> PROBLEM REQUIREMENTS: Find every line below that contains the word "Formyltetrahydrofolate" and copy it out.

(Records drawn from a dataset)
------------------------------------------------------------

One subsystem of AGORA2 Escherichia coli P0299438 6, a genome-scale metabolic model of Escherichia coli P0299438 6, version 2.01: 13 reactions and 12 genes.

1. adenylsuccinate lyase, EC 4.3.2.2
   N6-(1,2-Dicarboxyethyl)-AMP ⇌ AMP + Fumarate  (cytosol)
   Genes: ECP02994386_RS06645

2. adenylosuccinate lyase, EC 4.3.2.2
   (S)-2-[5-Amino-1-(5-phospho-D-ribosyl)imidazole-4-carboxamido]succinate ⇌ 5-Amino-1-(5-Phospho-D-ribosyl)imidazole-4-carboxamide + Fumarate  (cytosol)
   Genes: ECP02994386_RS06645

3. Phosphoribosylaminoimidazolecarboxamide Formyltransferase, EC 2.1.2.3
   10-Formyltetrahydrofolate + 5-Amino-1-(5-Phospho-D-ribosyl)imidazole-4-carboxamide ⇌ 5-Formamido-1-(5-phospho-D-ribosyl)imidazole-4-carboxamide + 5,6,7,8-Tetrahydrofolate  (cytosol)
   Genes: 1116041.3.4362_12.peg

4. IMP Cyclohydrolase, EC 2.1.2.3, 3.5.4.10
   Water + IMP ⇌ 5-Formamido-1-(5-phospho-D-ribosyl)imidazole-4-carboxamide  (cytosol)
   Genes: 1116041.3.4362_12.peg

5. Glutamine Phosphoribosyldiphosphate Amidotransferase, EC 2.4.2.14
   L-glutamine + Water + 5-Phospho-alpha-D-ribose 1-diphosphate → L-glutamate + Diphosphate + 5-Phospho-beta-D-ribosylamine  (cytosol)
   Genes: 1116041.3.2484.peg

6. phosphoribosylglycinamide synthetase, EC 6.3.4.13
   ATP + Glycine + 5-Phospho-beta-D-ribosylamine → ADP + N1-(5-Phospho-D-ribosyl)glycinamide + proton + hydrogenphosphate  (cytosol)
   Genes: 1116041.3.4361.peg

7. phosphoribosylglycinamide formyltransferase, irreversible, EC 2.1.2.2
   10-Formyltetrahydrofolate + N1-(5-Phospho-D-ribosyl)glycinamide → N2-Formyl-N1-(5-phospho-D-ribosyl)glycinamide + proton + 5,6,7,8-Tetrahydrofolate  (cytosol)
   Genes: 1116041.3.1955_4.peg or 1116041.3.2690_3.peg

8. Phosphoribosylformylglycinamidine Synthase, EC 6.3.5.3
   ATP + N2-Formyl-N1-(5-phospho-D-ribosyl)glycinamide + L-glutamine + Water → ADP + 2-(Formamido)-N1-(5-phospho-D-ribosyl)acetamidine + L-glutamate + proton + hydrogenphosphate  (cytosol)
   Genes: 1116041.3.2750_5_6.peg or 1116041.3.2750_5_6.peg

9. phosphoribosylaminoimidazole synthase, EC 6.3.3.1
   ATP + 2-(Formamido)-N1-(5-phospho-D-ribosyl)acetamidine → ADP + 5-amino-1-(5-phospho-D-ribosyl)imidazole + 2 proton + hydrogenphosphate  (cytosol)
   Genes: 1116041.3.2689_8.peg

10. Phosphoribosylaminoimidazole carboxylase, EC 4.1.1.21
   5-amino-1-(5-phospho-D-ribosyl)imidazole + ATP + Bicarbonate → 5-amino-1-(5-phospho-D-ribosyl)imidazole-4-carboxylate + ADP + proton + hydrogenphosphate  (cytosol)
   Genes: 1116041.3.540_9.peg

11. phosphoribosylaminoimidazolesuccinocarboxamide synthase, EC 6.3.2.6
   5-amino-1-(5-phospho-D-ribosyl)imidazole-4-carboxylate + L-aspartate + ATP → (S)-2-[5-Amino-1-(5-phospho-D-ribosyl)imidazole-4-carboxamido]succinate + ADP + proton + hydrogenphosphate  (cytosol)
   Genes: 1116041.3.2661_10.peg

12. GAR transformylase-T, EC 2.1.2.-
   ATP + Formate + N1-(5-Phospho-D-ribosyl)glycinamide → ADP + N2-Formyl-N1-(5-phospho-D-ribosyl)glycinamide + proton + hydrogenphosphate  (cytosol)
   Genes: ECP02994386_RS10155

13. Insosine Kinase, EC 2.7.1.73
   ATP + Inosine → ADP + proton + IMP  (cytosol)
   Genes: ECP02994386_RS02545

Subsystem: Purine synthesis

------------------------------------------------------------

> REPLY:
   10-Formyltetrahydrofolate + 5-Amino-1-(5-Phospho-D-ribosyl)imidazole-4-carboxamide ⇌ 5-Formamido-1-(5-phospho-D-ribosyl)imidazole-4-carboxamide + 5,6,7,8-Tetrahydrofolate  (cytosol)
   10-Formyltetrahydrofolate + N1-(5-Phospho-D-ribosyl)glycinamide → N2-Formyl-N1-(5-phospho-D-ribosyl)glycinamide + proton + 5,6,7,8-Tetrahydrofolate  (cytosol)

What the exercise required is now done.